# EXERCISE MATERIALS

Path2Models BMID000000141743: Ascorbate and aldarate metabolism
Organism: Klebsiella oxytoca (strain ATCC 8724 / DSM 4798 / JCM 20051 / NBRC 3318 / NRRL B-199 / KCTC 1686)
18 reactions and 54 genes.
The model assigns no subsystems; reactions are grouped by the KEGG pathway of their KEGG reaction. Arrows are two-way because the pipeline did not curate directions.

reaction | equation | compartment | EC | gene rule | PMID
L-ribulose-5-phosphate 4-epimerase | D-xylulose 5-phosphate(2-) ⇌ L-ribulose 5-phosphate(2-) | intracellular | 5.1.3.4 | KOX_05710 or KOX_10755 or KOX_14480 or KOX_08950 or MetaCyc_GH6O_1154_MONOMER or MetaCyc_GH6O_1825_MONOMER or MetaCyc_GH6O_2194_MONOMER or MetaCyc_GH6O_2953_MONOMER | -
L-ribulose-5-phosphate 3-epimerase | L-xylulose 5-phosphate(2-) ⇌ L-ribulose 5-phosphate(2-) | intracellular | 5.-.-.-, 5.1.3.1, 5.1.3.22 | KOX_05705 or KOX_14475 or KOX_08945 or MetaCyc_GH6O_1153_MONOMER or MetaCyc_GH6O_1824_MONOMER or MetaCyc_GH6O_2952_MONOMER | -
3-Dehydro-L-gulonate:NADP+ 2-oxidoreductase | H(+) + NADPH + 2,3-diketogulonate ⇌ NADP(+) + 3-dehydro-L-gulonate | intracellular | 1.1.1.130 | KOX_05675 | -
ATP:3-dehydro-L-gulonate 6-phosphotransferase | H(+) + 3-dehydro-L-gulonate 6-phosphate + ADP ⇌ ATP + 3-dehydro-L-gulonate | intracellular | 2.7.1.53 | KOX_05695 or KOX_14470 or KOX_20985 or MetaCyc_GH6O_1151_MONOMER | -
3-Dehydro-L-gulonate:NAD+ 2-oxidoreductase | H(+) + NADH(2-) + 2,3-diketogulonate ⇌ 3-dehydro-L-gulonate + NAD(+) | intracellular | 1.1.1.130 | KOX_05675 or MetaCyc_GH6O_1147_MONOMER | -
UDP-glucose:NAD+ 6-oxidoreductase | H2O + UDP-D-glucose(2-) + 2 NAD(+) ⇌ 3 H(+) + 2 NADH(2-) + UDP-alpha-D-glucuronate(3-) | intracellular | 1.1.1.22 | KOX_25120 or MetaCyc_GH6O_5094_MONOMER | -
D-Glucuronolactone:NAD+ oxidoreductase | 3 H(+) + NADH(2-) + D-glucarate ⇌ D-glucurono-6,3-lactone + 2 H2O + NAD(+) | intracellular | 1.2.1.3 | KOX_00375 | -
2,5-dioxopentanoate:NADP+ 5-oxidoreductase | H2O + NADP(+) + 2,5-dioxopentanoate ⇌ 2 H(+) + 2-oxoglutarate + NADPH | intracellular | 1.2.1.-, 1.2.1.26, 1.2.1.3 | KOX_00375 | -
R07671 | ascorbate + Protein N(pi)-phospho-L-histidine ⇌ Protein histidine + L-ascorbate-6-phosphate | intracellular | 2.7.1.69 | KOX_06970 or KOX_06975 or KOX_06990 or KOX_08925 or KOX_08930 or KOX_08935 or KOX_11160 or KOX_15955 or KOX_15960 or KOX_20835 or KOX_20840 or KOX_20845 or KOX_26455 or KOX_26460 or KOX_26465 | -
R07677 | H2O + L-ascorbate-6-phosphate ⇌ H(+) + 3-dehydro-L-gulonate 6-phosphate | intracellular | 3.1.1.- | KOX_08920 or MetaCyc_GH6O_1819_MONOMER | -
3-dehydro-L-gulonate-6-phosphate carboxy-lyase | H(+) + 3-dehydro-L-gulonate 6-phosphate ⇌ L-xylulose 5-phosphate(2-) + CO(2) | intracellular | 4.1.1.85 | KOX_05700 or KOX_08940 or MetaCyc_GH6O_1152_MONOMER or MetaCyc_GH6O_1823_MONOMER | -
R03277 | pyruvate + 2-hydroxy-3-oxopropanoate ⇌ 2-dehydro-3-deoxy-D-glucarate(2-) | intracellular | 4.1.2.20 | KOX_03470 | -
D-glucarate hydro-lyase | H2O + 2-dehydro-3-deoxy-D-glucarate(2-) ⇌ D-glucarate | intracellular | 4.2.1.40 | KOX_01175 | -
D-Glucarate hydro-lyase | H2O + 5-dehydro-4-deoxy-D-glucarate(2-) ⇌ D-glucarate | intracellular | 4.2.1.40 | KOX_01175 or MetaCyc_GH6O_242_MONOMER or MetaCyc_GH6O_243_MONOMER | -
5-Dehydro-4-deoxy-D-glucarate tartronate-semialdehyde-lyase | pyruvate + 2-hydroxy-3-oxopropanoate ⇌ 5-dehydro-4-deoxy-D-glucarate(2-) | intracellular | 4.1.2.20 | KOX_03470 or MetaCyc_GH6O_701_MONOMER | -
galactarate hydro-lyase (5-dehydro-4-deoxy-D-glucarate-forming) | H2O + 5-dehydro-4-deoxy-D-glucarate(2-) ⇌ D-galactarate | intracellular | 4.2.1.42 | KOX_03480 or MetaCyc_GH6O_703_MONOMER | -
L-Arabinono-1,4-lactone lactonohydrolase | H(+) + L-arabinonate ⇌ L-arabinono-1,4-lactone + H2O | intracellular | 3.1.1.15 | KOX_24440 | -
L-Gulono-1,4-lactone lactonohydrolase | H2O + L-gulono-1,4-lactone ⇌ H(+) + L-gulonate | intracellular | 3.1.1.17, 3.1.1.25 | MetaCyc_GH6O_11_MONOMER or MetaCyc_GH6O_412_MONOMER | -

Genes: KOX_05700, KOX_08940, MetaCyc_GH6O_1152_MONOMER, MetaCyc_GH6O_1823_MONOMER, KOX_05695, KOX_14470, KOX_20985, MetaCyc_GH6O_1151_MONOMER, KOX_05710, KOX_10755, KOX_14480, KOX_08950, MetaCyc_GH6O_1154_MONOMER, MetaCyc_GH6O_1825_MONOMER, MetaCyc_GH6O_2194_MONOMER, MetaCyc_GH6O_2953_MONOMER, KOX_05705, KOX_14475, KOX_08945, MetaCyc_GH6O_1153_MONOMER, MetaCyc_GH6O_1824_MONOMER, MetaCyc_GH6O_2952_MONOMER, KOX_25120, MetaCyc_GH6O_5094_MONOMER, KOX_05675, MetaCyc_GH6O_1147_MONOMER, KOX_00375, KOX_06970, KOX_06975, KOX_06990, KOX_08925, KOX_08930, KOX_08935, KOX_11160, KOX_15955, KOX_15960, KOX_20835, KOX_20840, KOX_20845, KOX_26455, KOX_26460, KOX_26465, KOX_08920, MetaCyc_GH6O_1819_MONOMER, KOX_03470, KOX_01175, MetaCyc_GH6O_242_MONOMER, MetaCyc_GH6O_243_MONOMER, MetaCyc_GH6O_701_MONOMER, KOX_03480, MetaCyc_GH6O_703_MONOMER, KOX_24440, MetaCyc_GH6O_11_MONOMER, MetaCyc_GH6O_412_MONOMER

# WHAT NEEDS TO BE DONE
Using the records above, restate word for word the lines from the one with "H2O + 2-dehydro-3-deoxy-D-glucarate(2-)" through the one with "5-Dehydro-4-deoxy-D-glucarate tartronate-semialdehyde-lyase |", both included.

# WRITTEN ANSWER
D-glucarate hydro-lyase | H2O + 2-dehydro-3-deoxy-D-glucarate(2-) ⇌ D-glucarate | intracellular | 4.2.1.40 | KOX_01175 | -
D-Glucarate hydro-lyase | H2O + 5-dehydro-4-deoxy-D-glucarate(2-) ⇌ D-glucarate | intracellular | 4.2.1.40 | KOX_01175 or MetaCyc_GH6O_242_MONOMER or MetaCyc_GH6O_243_MONOMER | -
5-Dehydro-4-deoxy-D-glucarate tartronate-semialdehyde-lyase | pyruvate + 2-hydroxy-3-oxopropanoate ⇌ 5-dehydro-4-deoxy-D-glucarate(2-) | intracellular | 4.1.2.20 | KOX_03470 or MetaCyc_GH6O_701_MONOMER | -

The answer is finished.